= Beginning of Section =

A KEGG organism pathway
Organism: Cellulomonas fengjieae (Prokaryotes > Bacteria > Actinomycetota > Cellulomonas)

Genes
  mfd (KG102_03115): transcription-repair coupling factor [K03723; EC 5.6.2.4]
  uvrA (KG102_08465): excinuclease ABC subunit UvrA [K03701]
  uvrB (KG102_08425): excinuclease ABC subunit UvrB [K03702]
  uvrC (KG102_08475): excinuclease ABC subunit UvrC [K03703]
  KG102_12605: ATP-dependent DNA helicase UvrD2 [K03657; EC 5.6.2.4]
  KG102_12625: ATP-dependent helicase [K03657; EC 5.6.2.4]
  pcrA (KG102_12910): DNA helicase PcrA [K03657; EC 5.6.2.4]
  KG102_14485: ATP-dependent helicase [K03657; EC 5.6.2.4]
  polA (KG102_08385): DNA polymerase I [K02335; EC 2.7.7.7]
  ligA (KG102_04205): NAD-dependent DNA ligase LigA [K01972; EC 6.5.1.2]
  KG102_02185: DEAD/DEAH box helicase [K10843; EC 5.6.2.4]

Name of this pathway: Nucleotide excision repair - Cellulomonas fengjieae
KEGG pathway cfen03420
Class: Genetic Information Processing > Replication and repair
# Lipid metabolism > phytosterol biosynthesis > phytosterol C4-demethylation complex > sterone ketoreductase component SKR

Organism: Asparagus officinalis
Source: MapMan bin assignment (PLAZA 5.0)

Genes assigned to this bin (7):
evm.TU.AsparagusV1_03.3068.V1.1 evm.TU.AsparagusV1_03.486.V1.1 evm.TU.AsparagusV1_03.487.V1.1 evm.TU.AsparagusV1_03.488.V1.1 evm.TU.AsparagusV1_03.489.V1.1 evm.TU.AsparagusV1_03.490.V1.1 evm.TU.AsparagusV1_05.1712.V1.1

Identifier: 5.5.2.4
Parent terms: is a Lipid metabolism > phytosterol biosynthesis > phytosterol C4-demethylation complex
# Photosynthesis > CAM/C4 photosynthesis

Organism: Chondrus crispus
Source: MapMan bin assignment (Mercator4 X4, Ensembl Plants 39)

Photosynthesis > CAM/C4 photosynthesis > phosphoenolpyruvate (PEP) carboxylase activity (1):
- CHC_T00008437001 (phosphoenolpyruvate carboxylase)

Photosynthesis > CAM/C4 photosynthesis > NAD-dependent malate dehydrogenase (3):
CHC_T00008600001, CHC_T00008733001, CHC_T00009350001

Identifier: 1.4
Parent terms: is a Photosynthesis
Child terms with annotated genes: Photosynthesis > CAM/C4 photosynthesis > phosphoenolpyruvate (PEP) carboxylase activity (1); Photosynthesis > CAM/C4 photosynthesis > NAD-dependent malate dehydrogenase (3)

= End of Section =

Please return the material above exactly as written.

#### SOLUTION
A KEGG organism pathway
Organism: Cellulomonas fengjieae (Prokaryotes > Bacteria > Actinomycetota > Cellulomonas)

Genes
  mfd (KG102_03115): transcription-repair coupling factor [K03723; EC 5.6.2.4]
  uvrA (KG102_08465): excinuclease ABC subunit UvrA [K03701]
  uvrB (KG102_08425): excinuclease ABC subunit UvrB [K03702]
  uvrC (KG102_08475): excinuclease ABC subunit UvrC [K03703]
  KG102_12605: ATP-dependent DNA helicase UvrD2 [K03657; EC 5.6.2.4]
  KG102_12625: ATP-dependent helicase [K03657; EC 5.6.2.4]
  pcrA (KG102_12910): DNA helicase PcrA [K03657; EC 5.6.2.4]
  KG102_14485: ATP-dependent helicase [K03657; EC 5.6.2.4]
  polA (KG102_08385): DNA polymerase I [K02335; EC 2.7.7.7]
  ligA (KG102_04205): NAD-dependent DNA ligase LigA [K01972; EC 6.5.1.2]
  KG102_02185: DEAD/DEAH box helicase [K10843; EC 5.6.2.4]

Name of this pathway: Nucleotide excision repair - Cellulomonas fengjieae
KEGG pathway cfen03420
Class: Genetic Information Processing > Replication and repair
# Lipid metabolism > phytosterol biosynthesis > phytosterol C4-demethylation complex > sterone ketoreductase component SKR

Organism: Asparagus officinalis
Source: MapMan bin assignment (PLAZA 5.0)

Genes assigned to this bin (7):
evm.TU.AsparagusV1_03.3068.V1.1 evm.TU.AsparagusV1_03.486.V1.1 evm.TU.AsparagusV1_03.487.V1.1 evm.TU.AsparagusV1_03.488.V1.1 evm.TU.AsparagusV1_03.489.V1.1 evm.TU.AsparagusV1_03.490.V1.1 evm.TU.AsparagusV1_05.1712.V1.1

Identifier: 5.5.2.4
Parent terms: is a Lipid metabolism > phytosterol biosynthesis > phytosterol C4-demethylation complex
# Photosynthesis > CAM/C4 photosynthesis

Organism: Chondrus crispus
Source: MapMan bin assignment (Mercator4 X4, Ensembl Plants 39)

Photosynthesis > CAM/C4 photosynthesis > phosphoenolpyruvate (PEP) carboxylase activity (1):
- CHC_T00008437001 (phosphoenolpyruvate carboxylase)

Photosynthesis > CAM/C4 photosynthesis > NAD-dependent malate dehydrogenase (3):
CHC_T00008600001, CHC_T00008733001, CHC_T00009350001

Identifier: 1.4
Parent terms: is a Photosynthesis
Child terms with annotated genes: Photosynthesis > CAM/C4 photosynthesis > phosphoenolpyruvate (PEP) carboxylase activity (1); Photosynthesis > CAM/C4 photosynthesis > NAD-dependent malate dehydrogenase (3)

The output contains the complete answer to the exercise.